[Data items]

+---+

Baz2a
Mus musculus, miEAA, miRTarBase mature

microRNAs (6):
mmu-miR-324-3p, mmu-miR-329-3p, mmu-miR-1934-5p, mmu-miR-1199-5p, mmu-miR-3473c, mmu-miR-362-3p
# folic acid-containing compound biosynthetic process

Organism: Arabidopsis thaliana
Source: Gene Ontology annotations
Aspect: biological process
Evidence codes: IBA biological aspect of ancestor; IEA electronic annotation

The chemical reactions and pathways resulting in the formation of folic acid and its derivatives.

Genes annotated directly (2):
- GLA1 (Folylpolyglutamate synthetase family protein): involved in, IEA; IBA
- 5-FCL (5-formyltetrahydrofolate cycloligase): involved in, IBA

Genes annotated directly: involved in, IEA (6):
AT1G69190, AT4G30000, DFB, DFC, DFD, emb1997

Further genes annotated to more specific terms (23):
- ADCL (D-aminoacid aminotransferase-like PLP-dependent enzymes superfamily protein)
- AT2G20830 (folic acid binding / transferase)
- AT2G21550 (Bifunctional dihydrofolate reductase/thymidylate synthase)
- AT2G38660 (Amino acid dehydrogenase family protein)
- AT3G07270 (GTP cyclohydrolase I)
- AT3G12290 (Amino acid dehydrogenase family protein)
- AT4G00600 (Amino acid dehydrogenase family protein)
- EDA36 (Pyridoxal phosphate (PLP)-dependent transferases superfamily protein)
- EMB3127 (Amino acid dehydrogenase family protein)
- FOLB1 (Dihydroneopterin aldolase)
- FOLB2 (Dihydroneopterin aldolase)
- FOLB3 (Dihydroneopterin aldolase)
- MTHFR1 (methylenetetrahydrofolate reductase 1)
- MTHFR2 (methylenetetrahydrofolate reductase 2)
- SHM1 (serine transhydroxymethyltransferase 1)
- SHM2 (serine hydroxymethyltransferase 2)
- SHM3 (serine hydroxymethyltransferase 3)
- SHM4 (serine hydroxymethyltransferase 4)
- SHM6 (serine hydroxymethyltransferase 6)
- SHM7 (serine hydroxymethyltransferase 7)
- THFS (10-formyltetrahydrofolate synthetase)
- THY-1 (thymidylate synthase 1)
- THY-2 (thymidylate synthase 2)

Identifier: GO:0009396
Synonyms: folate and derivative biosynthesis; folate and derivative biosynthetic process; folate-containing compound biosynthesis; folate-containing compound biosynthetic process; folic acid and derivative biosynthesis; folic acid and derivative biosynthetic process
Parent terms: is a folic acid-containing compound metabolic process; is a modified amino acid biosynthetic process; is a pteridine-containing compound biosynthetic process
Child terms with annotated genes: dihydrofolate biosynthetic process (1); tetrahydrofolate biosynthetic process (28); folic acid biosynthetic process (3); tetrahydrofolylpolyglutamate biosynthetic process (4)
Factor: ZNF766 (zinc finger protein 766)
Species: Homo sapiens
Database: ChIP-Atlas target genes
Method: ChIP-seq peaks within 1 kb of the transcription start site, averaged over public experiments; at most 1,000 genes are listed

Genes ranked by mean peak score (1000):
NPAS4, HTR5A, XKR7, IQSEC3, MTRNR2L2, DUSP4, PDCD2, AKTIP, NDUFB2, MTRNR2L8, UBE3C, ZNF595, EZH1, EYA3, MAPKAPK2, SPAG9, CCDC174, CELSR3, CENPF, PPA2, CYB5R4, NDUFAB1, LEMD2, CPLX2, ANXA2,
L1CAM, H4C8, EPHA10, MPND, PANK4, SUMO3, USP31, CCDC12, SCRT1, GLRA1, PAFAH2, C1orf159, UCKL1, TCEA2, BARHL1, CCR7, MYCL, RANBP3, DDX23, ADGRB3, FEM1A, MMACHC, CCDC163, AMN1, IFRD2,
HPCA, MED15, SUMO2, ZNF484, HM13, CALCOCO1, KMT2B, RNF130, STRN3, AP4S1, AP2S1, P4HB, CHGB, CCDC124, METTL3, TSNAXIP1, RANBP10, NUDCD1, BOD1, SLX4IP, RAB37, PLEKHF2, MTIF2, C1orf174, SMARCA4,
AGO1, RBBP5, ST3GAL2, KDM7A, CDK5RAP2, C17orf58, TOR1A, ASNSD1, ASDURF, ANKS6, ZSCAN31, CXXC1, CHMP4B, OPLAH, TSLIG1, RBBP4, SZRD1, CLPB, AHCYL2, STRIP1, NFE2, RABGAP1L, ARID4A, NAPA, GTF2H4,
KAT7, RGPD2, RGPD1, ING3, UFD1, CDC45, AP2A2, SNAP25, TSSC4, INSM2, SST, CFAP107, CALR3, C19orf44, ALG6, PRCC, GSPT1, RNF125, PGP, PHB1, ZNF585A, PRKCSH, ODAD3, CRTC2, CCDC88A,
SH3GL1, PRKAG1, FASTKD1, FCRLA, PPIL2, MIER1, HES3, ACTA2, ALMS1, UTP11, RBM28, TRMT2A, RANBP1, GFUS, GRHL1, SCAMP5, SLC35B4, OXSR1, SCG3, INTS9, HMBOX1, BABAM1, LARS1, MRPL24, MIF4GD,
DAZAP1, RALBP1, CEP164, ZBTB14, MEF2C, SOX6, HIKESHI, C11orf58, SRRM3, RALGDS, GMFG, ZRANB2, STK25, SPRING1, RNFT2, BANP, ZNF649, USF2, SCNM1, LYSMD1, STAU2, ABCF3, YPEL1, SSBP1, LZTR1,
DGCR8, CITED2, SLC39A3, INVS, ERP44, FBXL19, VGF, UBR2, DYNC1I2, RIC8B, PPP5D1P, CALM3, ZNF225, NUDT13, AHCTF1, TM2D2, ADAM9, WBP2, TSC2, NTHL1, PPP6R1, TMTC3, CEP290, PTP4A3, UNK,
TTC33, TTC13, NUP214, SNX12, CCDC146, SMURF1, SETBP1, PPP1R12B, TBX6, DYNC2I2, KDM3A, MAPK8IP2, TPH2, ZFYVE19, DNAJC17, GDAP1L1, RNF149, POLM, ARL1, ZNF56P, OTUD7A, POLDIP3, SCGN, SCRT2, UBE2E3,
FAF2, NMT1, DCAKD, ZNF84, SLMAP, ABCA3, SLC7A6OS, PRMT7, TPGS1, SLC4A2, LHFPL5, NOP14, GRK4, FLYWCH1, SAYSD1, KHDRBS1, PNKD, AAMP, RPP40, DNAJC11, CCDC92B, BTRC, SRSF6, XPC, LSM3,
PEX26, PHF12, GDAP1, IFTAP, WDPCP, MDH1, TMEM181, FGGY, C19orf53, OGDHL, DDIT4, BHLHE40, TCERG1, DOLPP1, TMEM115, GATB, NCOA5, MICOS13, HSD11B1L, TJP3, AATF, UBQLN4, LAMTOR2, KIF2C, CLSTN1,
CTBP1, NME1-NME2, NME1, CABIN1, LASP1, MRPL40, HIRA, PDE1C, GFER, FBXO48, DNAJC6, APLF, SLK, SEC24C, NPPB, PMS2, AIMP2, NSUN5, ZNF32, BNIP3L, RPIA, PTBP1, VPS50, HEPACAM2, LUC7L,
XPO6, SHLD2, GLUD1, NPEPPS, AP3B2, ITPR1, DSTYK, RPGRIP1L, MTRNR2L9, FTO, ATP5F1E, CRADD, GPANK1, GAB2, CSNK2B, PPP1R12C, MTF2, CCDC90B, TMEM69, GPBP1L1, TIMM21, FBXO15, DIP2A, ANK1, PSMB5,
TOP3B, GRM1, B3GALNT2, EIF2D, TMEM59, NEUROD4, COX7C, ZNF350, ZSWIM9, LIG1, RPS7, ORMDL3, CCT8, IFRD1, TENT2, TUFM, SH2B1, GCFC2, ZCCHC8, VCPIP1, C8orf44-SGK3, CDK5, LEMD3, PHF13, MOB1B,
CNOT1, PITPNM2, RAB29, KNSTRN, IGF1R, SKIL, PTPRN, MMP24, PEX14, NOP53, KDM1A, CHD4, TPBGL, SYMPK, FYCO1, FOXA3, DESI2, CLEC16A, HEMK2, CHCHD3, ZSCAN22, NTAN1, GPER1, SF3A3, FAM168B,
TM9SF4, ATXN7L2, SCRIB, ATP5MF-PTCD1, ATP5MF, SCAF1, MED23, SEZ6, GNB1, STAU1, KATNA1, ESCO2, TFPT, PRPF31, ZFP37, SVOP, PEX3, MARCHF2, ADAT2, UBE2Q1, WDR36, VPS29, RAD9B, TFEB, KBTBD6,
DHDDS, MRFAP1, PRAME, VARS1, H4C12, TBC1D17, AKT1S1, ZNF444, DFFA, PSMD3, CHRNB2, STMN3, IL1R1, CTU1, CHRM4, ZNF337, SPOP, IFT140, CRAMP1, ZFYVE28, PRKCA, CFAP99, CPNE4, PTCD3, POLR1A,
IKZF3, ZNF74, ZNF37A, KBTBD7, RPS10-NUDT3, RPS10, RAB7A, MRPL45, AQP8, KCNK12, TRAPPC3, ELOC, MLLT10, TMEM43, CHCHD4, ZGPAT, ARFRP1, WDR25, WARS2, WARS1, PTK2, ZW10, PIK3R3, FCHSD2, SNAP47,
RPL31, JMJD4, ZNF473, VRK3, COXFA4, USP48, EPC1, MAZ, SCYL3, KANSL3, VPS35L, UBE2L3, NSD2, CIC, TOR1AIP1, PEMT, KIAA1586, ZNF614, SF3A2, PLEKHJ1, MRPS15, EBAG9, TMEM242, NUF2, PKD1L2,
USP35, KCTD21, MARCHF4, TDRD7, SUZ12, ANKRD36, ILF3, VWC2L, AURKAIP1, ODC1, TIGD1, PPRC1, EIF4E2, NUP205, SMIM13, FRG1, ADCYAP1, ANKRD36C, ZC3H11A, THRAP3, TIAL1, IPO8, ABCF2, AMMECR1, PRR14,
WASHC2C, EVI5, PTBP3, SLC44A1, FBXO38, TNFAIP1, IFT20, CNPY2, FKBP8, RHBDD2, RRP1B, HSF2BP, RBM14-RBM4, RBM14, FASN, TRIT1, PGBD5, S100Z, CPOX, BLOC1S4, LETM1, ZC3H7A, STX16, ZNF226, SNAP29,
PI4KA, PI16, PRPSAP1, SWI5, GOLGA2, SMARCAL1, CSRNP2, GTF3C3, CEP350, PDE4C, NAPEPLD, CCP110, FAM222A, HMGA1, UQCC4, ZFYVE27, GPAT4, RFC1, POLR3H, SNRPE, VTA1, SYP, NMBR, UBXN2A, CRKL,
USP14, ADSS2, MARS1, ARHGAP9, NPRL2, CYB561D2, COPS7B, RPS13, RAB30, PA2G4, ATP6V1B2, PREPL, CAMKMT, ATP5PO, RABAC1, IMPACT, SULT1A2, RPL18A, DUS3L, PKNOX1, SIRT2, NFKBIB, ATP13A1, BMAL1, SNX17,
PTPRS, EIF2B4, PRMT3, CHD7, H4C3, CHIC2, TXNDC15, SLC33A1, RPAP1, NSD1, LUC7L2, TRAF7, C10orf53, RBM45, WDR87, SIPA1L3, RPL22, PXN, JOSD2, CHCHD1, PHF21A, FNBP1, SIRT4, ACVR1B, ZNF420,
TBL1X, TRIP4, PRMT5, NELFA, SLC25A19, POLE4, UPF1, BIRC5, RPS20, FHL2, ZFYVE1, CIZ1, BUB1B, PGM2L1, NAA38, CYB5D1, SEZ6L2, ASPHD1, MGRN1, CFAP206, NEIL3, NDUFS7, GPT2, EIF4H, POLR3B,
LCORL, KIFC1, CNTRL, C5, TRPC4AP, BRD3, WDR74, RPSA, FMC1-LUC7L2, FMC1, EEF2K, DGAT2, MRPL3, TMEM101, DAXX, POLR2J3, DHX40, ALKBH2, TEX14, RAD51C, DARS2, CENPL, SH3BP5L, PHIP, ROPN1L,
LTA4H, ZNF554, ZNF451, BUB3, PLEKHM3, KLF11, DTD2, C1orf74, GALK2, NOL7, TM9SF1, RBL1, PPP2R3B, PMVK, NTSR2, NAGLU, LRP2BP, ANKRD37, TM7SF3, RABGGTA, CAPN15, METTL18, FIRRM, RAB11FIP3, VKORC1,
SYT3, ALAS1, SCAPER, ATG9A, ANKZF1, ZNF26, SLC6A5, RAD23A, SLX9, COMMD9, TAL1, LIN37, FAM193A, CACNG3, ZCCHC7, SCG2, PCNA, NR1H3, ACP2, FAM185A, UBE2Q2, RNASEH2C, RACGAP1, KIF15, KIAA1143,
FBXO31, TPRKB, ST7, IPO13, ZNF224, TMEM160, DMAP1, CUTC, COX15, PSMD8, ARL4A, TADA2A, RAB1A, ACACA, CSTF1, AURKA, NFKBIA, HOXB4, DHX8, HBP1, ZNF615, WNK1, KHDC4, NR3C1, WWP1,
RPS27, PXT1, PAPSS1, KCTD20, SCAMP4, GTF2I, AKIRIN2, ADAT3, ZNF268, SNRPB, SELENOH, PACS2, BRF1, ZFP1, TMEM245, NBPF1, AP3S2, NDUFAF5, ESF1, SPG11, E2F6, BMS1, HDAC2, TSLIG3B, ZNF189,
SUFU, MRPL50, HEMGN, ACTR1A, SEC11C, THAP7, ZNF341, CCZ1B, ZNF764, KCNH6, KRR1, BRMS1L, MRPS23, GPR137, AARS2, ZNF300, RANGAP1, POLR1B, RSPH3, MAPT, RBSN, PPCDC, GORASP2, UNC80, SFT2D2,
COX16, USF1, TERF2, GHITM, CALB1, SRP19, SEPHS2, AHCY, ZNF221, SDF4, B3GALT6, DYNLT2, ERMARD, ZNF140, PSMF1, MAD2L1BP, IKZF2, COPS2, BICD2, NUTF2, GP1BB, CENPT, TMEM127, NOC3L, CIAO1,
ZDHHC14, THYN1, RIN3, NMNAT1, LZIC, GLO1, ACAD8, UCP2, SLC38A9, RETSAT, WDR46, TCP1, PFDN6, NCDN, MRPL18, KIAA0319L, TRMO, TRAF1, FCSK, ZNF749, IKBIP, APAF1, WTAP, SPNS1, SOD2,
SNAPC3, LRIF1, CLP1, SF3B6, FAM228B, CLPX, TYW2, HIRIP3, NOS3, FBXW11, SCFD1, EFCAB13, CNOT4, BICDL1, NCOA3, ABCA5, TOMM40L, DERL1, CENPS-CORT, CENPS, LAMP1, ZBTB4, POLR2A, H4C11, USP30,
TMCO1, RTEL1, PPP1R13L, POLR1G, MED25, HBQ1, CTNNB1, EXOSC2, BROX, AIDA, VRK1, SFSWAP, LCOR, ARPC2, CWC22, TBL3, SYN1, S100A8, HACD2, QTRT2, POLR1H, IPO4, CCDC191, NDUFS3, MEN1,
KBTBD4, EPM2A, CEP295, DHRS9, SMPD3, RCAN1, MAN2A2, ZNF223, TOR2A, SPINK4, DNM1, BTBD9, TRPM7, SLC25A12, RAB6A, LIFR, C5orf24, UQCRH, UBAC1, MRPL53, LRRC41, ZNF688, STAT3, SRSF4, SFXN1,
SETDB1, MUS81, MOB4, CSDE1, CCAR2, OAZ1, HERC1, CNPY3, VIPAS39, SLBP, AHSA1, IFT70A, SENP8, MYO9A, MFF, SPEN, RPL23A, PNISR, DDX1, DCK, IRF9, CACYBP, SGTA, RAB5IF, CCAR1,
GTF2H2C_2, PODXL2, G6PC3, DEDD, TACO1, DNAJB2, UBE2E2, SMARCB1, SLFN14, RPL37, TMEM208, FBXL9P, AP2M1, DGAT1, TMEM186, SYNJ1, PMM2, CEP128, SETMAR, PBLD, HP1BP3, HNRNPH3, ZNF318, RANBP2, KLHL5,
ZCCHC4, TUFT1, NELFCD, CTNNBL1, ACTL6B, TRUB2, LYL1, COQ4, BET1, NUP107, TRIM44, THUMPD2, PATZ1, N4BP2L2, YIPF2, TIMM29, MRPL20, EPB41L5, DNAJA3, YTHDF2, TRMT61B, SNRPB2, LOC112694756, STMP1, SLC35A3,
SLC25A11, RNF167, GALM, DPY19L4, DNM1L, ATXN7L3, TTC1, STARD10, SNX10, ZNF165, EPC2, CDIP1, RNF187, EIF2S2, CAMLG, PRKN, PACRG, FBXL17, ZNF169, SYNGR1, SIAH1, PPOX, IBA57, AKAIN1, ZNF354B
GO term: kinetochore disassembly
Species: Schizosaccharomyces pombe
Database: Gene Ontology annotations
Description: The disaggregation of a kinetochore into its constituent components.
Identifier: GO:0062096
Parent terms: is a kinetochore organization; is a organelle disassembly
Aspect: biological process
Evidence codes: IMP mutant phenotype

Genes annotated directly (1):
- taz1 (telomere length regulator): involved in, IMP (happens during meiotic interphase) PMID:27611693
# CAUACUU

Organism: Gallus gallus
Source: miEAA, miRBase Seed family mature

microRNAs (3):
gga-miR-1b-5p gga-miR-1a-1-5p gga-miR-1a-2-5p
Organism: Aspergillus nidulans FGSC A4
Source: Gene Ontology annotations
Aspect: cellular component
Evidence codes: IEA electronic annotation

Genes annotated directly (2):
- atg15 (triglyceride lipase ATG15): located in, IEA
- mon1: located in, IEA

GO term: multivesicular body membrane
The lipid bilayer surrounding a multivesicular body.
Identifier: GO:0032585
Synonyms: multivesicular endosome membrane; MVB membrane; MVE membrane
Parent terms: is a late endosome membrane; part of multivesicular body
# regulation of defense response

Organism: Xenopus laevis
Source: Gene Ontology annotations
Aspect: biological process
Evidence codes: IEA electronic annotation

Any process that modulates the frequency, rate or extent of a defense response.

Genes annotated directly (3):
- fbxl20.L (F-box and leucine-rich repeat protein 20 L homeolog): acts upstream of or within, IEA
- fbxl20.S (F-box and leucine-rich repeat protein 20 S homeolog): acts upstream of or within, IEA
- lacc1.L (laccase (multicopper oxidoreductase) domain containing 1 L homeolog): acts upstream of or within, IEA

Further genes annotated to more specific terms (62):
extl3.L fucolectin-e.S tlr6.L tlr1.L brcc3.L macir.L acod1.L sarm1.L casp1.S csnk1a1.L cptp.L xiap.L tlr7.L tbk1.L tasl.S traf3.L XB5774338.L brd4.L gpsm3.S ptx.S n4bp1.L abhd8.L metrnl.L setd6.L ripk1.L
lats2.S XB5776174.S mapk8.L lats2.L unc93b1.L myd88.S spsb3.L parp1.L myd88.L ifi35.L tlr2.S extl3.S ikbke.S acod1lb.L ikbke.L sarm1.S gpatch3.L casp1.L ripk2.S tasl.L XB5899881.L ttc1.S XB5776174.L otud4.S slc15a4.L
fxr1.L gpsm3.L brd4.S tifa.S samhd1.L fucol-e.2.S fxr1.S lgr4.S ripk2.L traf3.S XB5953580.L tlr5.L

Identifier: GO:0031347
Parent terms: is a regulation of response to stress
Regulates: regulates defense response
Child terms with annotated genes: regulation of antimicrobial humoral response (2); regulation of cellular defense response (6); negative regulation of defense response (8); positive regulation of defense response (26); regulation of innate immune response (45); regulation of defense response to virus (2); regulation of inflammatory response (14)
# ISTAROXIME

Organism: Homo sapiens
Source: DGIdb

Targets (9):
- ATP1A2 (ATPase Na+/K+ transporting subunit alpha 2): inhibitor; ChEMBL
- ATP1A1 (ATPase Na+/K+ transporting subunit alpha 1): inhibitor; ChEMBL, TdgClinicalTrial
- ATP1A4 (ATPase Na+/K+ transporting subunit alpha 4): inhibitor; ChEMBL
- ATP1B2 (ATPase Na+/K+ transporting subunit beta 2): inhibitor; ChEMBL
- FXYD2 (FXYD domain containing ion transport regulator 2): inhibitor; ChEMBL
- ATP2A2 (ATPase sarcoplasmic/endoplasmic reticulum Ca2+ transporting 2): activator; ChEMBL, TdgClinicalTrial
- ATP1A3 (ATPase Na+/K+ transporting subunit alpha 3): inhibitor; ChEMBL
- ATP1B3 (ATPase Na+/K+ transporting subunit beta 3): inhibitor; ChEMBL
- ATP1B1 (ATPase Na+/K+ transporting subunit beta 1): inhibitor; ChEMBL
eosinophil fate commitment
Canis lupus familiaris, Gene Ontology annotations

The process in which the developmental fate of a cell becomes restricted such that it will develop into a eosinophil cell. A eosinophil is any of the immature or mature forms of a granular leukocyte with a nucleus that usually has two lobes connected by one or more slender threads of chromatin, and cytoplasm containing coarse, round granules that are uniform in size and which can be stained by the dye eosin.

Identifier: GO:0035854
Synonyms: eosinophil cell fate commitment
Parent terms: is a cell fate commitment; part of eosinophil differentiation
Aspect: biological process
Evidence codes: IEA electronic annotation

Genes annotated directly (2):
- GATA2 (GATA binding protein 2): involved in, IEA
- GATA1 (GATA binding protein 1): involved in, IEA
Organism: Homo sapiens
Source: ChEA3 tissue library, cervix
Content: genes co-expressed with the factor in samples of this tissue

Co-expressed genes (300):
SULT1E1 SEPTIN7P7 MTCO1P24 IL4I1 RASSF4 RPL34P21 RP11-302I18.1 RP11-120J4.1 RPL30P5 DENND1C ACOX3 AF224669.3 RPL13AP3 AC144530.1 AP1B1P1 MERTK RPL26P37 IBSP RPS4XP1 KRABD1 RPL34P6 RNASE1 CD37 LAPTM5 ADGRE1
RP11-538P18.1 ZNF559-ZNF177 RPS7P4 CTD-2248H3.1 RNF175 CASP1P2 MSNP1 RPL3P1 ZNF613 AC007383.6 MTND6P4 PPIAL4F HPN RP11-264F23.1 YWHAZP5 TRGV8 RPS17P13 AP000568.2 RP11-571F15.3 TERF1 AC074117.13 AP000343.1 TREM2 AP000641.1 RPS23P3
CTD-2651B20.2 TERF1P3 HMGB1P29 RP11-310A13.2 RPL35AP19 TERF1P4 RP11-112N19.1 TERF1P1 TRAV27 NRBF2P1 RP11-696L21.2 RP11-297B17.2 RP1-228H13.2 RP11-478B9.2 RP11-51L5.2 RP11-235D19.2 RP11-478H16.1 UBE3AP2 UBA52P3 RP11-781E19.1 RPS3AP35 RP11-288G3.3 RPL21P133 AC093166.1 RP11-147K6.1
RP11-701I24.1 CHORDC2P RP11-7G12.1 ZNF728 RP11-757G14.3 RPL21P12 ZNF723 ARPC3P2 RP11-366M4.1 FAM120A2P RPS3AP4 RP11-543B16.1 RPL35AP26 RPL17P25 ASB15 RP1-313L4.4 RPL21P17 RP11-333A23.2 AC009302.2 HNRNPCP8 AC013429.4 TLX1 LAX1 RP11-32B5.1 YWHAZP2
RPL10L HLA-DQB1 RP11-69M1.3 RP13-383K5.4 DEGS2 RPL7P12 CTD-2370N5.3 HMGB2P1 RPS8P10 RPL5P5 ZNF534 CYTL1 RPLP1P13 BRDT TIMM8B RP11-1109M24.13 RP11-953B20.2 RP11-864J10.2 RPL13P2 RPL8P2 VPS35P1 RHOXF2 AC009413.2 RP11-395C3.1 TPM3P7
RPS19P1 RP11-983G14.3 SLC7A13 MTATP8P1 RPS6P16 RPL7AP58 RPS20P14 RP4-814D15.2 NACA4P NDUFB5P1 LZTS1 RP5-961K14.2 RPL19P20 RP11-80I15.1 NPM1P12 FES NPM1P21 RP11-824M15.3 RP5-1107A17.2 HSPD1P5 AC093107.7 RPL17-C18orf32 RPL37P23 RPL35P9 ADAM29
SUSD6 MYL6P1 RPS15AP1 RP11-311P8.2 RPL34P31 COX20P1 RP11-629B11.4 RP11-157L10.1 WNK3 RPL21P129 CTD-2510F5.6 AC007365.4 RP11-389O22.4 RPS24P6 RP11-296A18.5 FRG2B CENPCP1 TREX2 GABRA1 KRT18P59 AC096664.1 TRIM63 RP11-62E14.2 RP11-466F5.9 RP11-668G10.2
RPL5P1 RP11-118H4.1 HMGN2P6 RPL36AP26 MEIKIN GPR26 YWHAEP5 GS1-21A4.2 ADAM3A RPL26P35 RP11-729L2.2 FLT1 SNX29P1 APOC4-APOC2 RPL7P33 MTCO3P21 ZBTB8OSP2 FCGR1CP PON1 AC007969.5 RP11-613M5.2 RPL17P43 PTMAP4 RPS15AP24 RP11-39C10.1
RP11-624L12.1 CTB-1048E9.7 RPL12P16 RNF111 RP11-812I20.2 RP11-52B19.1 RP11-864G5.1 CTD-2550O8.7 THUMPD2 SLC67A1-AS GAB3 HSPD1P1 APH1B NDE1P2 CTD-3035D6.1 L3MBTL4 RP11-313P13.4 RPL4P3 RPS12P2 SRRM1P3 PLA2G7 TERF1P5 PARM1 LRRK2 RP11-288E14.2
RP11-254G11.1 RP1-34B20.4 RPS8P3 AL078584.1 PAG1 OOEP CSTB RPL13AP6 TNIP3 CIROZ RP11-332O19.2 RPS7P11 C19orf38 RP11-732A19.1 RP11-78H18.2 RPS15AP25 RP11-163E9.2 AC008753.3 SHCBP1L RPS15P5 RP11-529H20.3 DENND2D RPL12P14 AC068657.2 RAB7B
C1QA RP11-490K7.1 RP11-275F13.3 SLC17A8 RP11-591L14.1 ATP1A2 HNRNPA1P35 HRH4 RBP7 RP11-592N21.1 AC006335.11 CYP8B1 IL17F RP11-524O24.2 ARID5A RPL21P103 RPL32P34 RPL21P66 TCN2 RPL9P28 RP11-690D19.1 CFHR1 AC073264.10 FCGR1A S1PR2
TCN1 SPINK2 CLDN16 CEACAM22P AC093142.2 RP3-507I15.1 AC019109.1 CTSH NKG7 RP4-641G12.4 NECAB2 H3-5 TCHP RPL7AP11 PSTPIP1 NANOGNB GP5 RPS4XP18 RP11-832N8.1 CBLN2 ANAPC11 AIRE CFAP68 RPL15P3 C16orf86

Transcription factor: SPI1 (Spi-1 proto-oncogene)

+---+

== Your goal ==
Reproduce the lines above, beginning at the line with "# ISTAROXIME" and stopping after the line with "- FXYD2 (FXYD", exactly as they are.

== Result ==
# ISTAROXIME

Organism: Homo sapiens
Source: DGIdb

Targets (9):
- ATP1A2 (ATPase Na+/K+ transporting subunit alpha 2): inhibitor; ChEMBL
- ATP1A1 (ATPase Na+/K+ transporting subunit alpha 1): inhibitor; ChEMBL, TdgClinicalTrial
- ATP1A4 (ATPase Na+/K+ transporting subunit alpha 4): inhibitor; ChEMBL
- ATP1B2 (ATPase Na+/K+ transporting subunit beta 2): inhibitor; ChEMBL
- FXYD2 (FXYD domain containing ion transport regulator 2): inhibitor; ChEMBL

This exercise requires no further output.